The purpose for this chapter is to understand how the negotiation process changes when there are more than two parties at the table simultaneously. In the beginning, we begin to talk about there are differ from two parties deliberations in several important ways. They include: number of parties, informational and computational complexity, social complexity, procedural complexity, strategic complexity. As we understand multiparty negotiation looks a group decision making because it involves a group of parties trying to reach a common solution. There are the flowing things we should know: test assumptions and inferences, share all relevant information, focus on interest, not positions, be specific-use examples, agree on what important words mean, explain the reasons behind one’s statements, questions, and answers. Disagree openly with any number of the group, make statements, then invite questions and comments, jointly design ways to test disagreements and solutions, discuss undiscussable issues, keep the discussion focused, do not take cheap shots or otherwise distract the group, expect to have all members participate in all phases of the process, exchange relevant information with nongroup members, make decisions by consensus, conduct a self-critique.There are three key stages that characterize multilateral negotiations: prenegotiation, actual negotiation, and managing the agreement. The main idea for this section is tell us how to manage when thing happen, in the real world today we need to face conflict between two groups, and also how to deal with team members.In the closing, we have learned how to move toward a successful completion: move the group toward selecting one or more of the options, shape and draft the tentative agreement, discuss whatever implementation and follow up or next step need to occur, thank the group for their participation, organize and facilitate the postmortem.

N09:Relationships in Negotiation


In this chapter we have explored the way existing relationships shape negotiation. We have learned in experimental research setting, consisting of two negotiating parties who don’t know each other, don’t expect to deal with each other. The book also talks about three major issues that are important to know. Reputation is the legacy that negotiators leave behind after a negotiation encounter with another party. Trust, there are three things relate to the level of trust, they are: the individual’s chronic disposition toward trust; situation factors; the history of the relationship between the parties.
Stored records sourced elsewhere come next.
Set: ciliopathy
Species: Homo sapiens
Database: Harmonizome dataset GeneRIF Biological Term Annotations
Description: Conditions caused by abnormal CILIA movement in the body, usually causing KARTAGENER SYNDROME, chronic respiratory disorders, chronic SINUSITIS, and chronic OTITIS. Abnormal ciliary beating is likely due to defects in any of the 200 plus ciliary proteins, such as missing motor enzyme DYNEIN arms. (Experimental Factor Ontology, EFO_0003900)
Set type: biological term
Association: gene-biological term associations from literature-supported statements describing functions of genes
Measurement: association by literature curation

Genes (20):
- IQCB1 (IQ motif containing B1)
- OCRL (OCRL inositol polyphosphate-5-phosphatase)
- NPHP3 (nephrocystin 3)
- CSPP1 (centrosome and spindle pole associated protein 1)
- FAM161A (FAM161 centrosomal protein A)
- FLCN (folliculin)
- POC1A (POC1 centriolar protein A)
- TMEM216 (transmembrane protein 216)
- CEP290 (centrosomal protein 290)
- TCTN2 (tectonic family member 2)
- SDCCAG8 (SHH signaling and ciliogenesis regulator SDCCAG8)
- TTC21B (tetratricopeptide repeat domain 21B)
- IFT140 (intraflagellar transport 140)
- TBC1D32 (TBC1 domain family member 32)
- SCLT1 (sodium channel and clathrin linker 1)
- IFT88 (intraflagellar transport 88)
- DYNC2H1 (dynein cytoplasmic 2 heavy chain 1)
- ATXN10 (ataxin 10)
- TMEM138 (transmembrane protein 138)
- INVS (inversin)
# ACTH-independent macronodular adrenal hyperplasia

Organism: Rattus norvegicus
Source: Alliance of Genome Resources disease annotations
Evidence codes: IEA electronic annotation

A primary hyperaldosteronism characterized by multiple bilateral adrenocortical nodules that cause a striking enlargement of the adrenal gland and production of an excess of cortisol.

Associated genes (1):
- Kdm1a (lysine demethylase 1A): implicated via orthology, IEA based on KDM1A (Hsa)

Further genes annotated to more specific terms (2):
Gnas, Armc5

Identifier: DOID:0111622
Synonyms: Cushing syndrome due to macronodular adrenal hyperplasia; massive macronodular adrenocortical disease; MMAD
Parent terms: is a primary hyperaldosteronism
Child terms with annotated genes: ACTH-independent macronodular adrenal hyperplasia 1 (1); ACTH-independent macronodular adrenal hyperplasia 2 (1)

Justice as we can easy to see, they have four different types of justice need to know, they include: distributive justice; procedural justice; interactional justice; and systemic justice.

N08:Ethics in Negotiation


In this chapter, we have discussed factors that negotiation consider when they decide whether particular tactics are deceptive and unethical. We began to discuss how ethical questions are inherent in the process of negotiation, and then presented four approaches to ethical reasoning. We discussed the different forms that ethically ambiguous tactics take; we analyzed the motives for and consequences of engaging in unethical negotiation behavior. In the final section we talk how negotiation can respond to another party that may be using tactics of deception.